The rivalry between Quark and Martus Mazur might have worked better as a smaller, more nagging thing over several episodes, where Quark and Mazur spar over customers with ever-more-elaborate less-dignified scheming (as referenced in this episode, Rule of Acquisition #109, “Dignity and an empty sack is worth the sack”) but they paid for the guest star so they were going to wring everything they could out of him in one go. The foundation for Mazur’s place (the delightfully/ridiculously named “Club Martus”) is a weird little game of chance toy he takes off a dying cellmate in the brig, where he was staying after his previous scam. Intrigued by it, he has several large versions built for his bar, which are such a hit they drain clientele from Quark’s.
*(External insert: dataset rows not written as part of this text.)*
blankName (saracardoso/Metabolic_Models): Eicosanoid metabolism
Organism: Homo sapiens
30 reactions and 32 genes.

reaction | equation | compartment | EC | gene rule | PMID
MAR08545 | arachidonate + O2 → 12(R)-HPETE | cytosol | 1.13.11.- | ALOX12B | -
MAR08546 | (13E)-11alpha-hydroxy-9,15-dioxoprost-13-enoate + H+ + NADPH ⇌ NADP+ + prostaglandin E1 | cytosol | - | DHRS4 or CBR1 or CBR3 | -
MAR08547 | H2O + leukotriene C4 → glycine + leukotriene F4 | cytosol | - | - | - Closed in the default model.
MAR08552 | H2O + LTD4 ⇌ glycine + leukotriene E4 | cytosol | - | - | -
MAR08549 | H2O + leukotriene F4 ⇌ glutamate + leukotriene E4 | cytosol | - | - | -
MAR08550 | GSH + leukotriene A4 → leukotriene C4 | endoplasmic reticulum | 4.4.1.20 | LTC4S | - Closed in the default model.
MAR08548 | H2O + leukotriene C4 → glutamate + LTD4 | endoplasmic reticulum | 2.3.2.2 | GGT5 or GGT1 or GGTLC2 or GGT7 or GGT2P or GGTLC1 or GGT6 | - Closed in the default model.
MAR08554 | arachidonate + H+ + NADPH + O2 → 12-hydroxy-arachidonate + H2O + NADP+ | endoplasmic reticulum | 1.14.14.1 | CYP2F1 | -
MAR08555 | arachidonate + H+ + NADPH + O2 → 18-hydroxy-arachidonate + H2O + NADP+ | endoplasmic reticulum | 1.14.14.1 | CYP4F8 | -
MAR08556 | arachidonate + H+ + NADPH + O2 → 10-HETE + H2O + NADP+ | endoplasmic reticulum | 1.14.14.1 | CYP4F12 | -
MAR08557 | arachidonate + H+ + NADPH + 2 O2 → H2O + NADP+ + prostaglandin H2 | cytosol | 1.14.99.1 | PTGS2 or PTGS1 | - Closed in the default model.
MAR08558 | arachidonate + H+ + NADPH + 2 O2 → H2O + NADP+ + prostaglandin H2 | endoplasmic reticulum | 1.14.99.1 | PTGS2 or PTGS1 | - Closed in the default model.
MAR08559 | prostaglandin D2 → prostaglandin H2 | endoplasmic reticulum | 5.3.99.2 | PTGDS or HPGDS | - Closed in the default model.
MAR08560 | prostaglandin E2 → prostaglandin H2 | endoplasmic reticulum | 5.3.99.3 | PTGES3 or PTGES2 or PTGES | - Closed in the default model.
MAR08561 | 20-OH-LTB4 + O2 → 20-COOH-LTB4 + H+ + H2O | endoplasmic reticulum | - | - | - Closed in the default model.
Cytochrome P450 Leukotriene B4 | 20-OH-LTB4 + NADPH + 1.5 O2 → 20-COOH-LTB4 + 2 H2O + NADP+ | endoplasmic reticulum | - | - | 11160764, 2172735, 3001504 Closed in the default model.
RE2078M | prostaglandin E2 → H2O + prostaglandin A2 | mitochondria | - | - | 10200320, 234423 Closed in the default model.
Long-Chain-Fatty-Acid- Coenzyme A Ligase | 6,7-dihydro-5-oxo-12-epi-LTB4 + ATP + CoA ⇌ 5-oxo-12(R)-hydroxy-eicosa-(8E,10E,14Z)-trienoyl-CoA + AMP + PPi | mitochondria | 6.2.1.3 | ACSL4 or ACSL3 or ACSL1 or ACSL6 or ACSL5 | 9784915
Long-Chain-Fatty-Acid- Coenzyme A Ligase | 6,7-dihydro-5-oxo-12-epi-LTB4 + ATP + CoA ⇌ 5-oxo-12(R)-hydroxy-eicosa-(8E,10E,14Z)-trienoyl-CoA + AMP + PPi | endoplasmic reticulum | 6.2.1.3 | ACSL4 or ACSL3 or SLC27A2 or ACSL1 or ACSL6 or ACSL5 | 9784915
Long-Chain-Fatty-Acid- Coenzyme A Ligase | 6,7-dihydro-5-oxo-12-epi-LTB4 + ATP + CoA ⇌ 5-oxo-12(R)-hydroxy-eicosa-(8E,10E,14Z)-trienoyl-CoA + AMP + PPi | peroxisome | 6.2.1.3 | ACSL4 or ACSL3 or SLC27A2 or ACSL1 or ACSL6 or ACSL5 | 9784915
RE3421R | prostaglandin J2 → delta-12-prostaglandin J2 | endoplasmic reticulum | - | - | 11786541, 8521498 Closed in the default model.
Leukotriene-B4 20-Monooxygenase | 10,11-dihydro-12-epi-LTB4 + H+ + NADPH + O2 → 20-OH-10,11-dihydro-LTB4 + H2O + NADP+ | cytosol | 1.14.13.30 | - | 8244977, 9862787
Leukotriene-B4 20-Monooxygenase | H+ + NADPH + O2 + 10,11-dihydro-12-epi-LTB4 → 20-OH-10,11-dihydro-LTB4 + H2O + NADP+ | endoplasmic reticulum | 1.14.13.30 | CYP4F22 or CYP4F2 or CYP4F3 | 8244977, 9862787
Long-Chain-Fatty-Acid- Coenzyme A Ligase | 10,11-dihydro-12-epi-LTB4 + ATP + CoA ⇌ 10,11-dihydro-LTB4-CoA + AMP + PPi | mitochondria | 6.2.1.3 | ACSL4 or ACSL3 or ACSL1 or ACSL6 or ACSL5 | 9784915
Long-Chain-Fatty-Acid- Coenzyme A Ligase | ATP + CoA + 10,11-dihydro-12-epi-LTB4 ⇌ 10,11-dihydro-LTB4-CoA + AMP + PPi | endoplasmic reticulum | 6.2.1.3 | ACSL4 or ACSL3 or SLC27A2 or ACSL1 or ACSL6 or ACSL5 | 9784915
Long-Chain-Fatty-Acid- Coenzyme A Ligase | 10,11-dihydro-12-epi-LTB4 + ATP + CoA ⇌ 10,11-dihydro-LTB4-CoA + AMP + PPi | peroxisome | 6.2.1.3 | ACSL4 or ACSL3 or SLC27A2 or ACSL1 or ACSL6 or ACSL5 | 9784915
RE3452C | 3 arachidonate + 5 H+ + 5 O2- → 3 12-peroxy-(5Z,8Z,10E,14Z)-eicosatetraenoate + 4 H2O | cytosol | - | - | 2123555
RE3490C | 15(S)-HPETE → 15(S)-HEPE + H2O | cytosol | 3.1.2.2 | - | 11034610 Closed in the default model.
Formation of 15-Keto-Prostaglandin F2A | NAD+ + prostaglandin F2alpha ⇌ H+ + NADH + 15-Keto-Prostaglandin F2A | cytosol | 1.1.1.141, 1.1.1.196 | HPGD | 21962087
Formation of Thromboxane B2 | H2O + thromboxane A2 ⇌ thromboxane B2 | cytosol | - | - | 21962087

Meanwhile, the O’Brien/Bashir thread is another entry for the “O’Brien kinda hates Bashir” file. They discover their mutual love of racquetball (only, SPACE RACQUETBALL because the court is all weird angles). O’Brien is an old pro and thinks he can beat some young upstart, but it turns out Julian was Team Captain at the academy. More notably, Julian is a lot younger and in better shape, and trounces the oafish and increasingly sweaty O’Brien. This was easily the most relatable part of the episode to me, naturally, as an increasingly oafish and sweaty man myself. But: we are all O’Brien, remembering our youthful accomplishments with high precision, only to flail about miserably when tested years later. And yet: who among us is the absolute best or worst at anything? So: we are all also Bashir, way better at some stuff than others—maybe some game, maybe something at work—to the point that you have to make excuses to avoid the conflicts which you’ll inevitably win, just to avoid the social awkwardness of making someone else look bad.
Meanwhile, increasingly weird, inexplicable stuff is happening all over the station. It climaxes during the final racquetball grudge match (which Quark has managed to bill into some kind of major sporting event that people are actually watching and gambling on, and it must be boring as hell on DS9 sometimes) when suddenly O’Brien can’t miss a shot. Like, literally can’t miss a shot, even if he tries to avoid it, which is as oddly improbably as all the other phenomena. With something to trace, they are able to determine that the weirdness points back to Club Martus, and the gambling devices. I liked this as a general sci-fi idea, like you could have some sort of quantum generator that flipped the probabilities of everyday life. If you didn’t immediately die of the most quickly metastasizing cancer in medical history it could be a rich source of stories.
I enjoyed this episode more for its metaphorical lessons than in actual execution. The effect of the devices was fuzzily explained, with random, weird macro-level consequences—we are to believe that quantum mechanical mucking about can make the proximate middle-aged into racquetball supermen? The device itself was unsatisfyingly convenient, too. The dying prisoner’s entire life was ruined by it over years and years, from a life of success and luxury to croaking in a ratty cell on DS9. Then Martus picks it up and wins right away. It’s the stupidest game, too. You hold down a button and either win or lose, with no onstensible reason for the outcome. Though the one time I played Super Smash Brothers that seemed like how it worked, and people love it.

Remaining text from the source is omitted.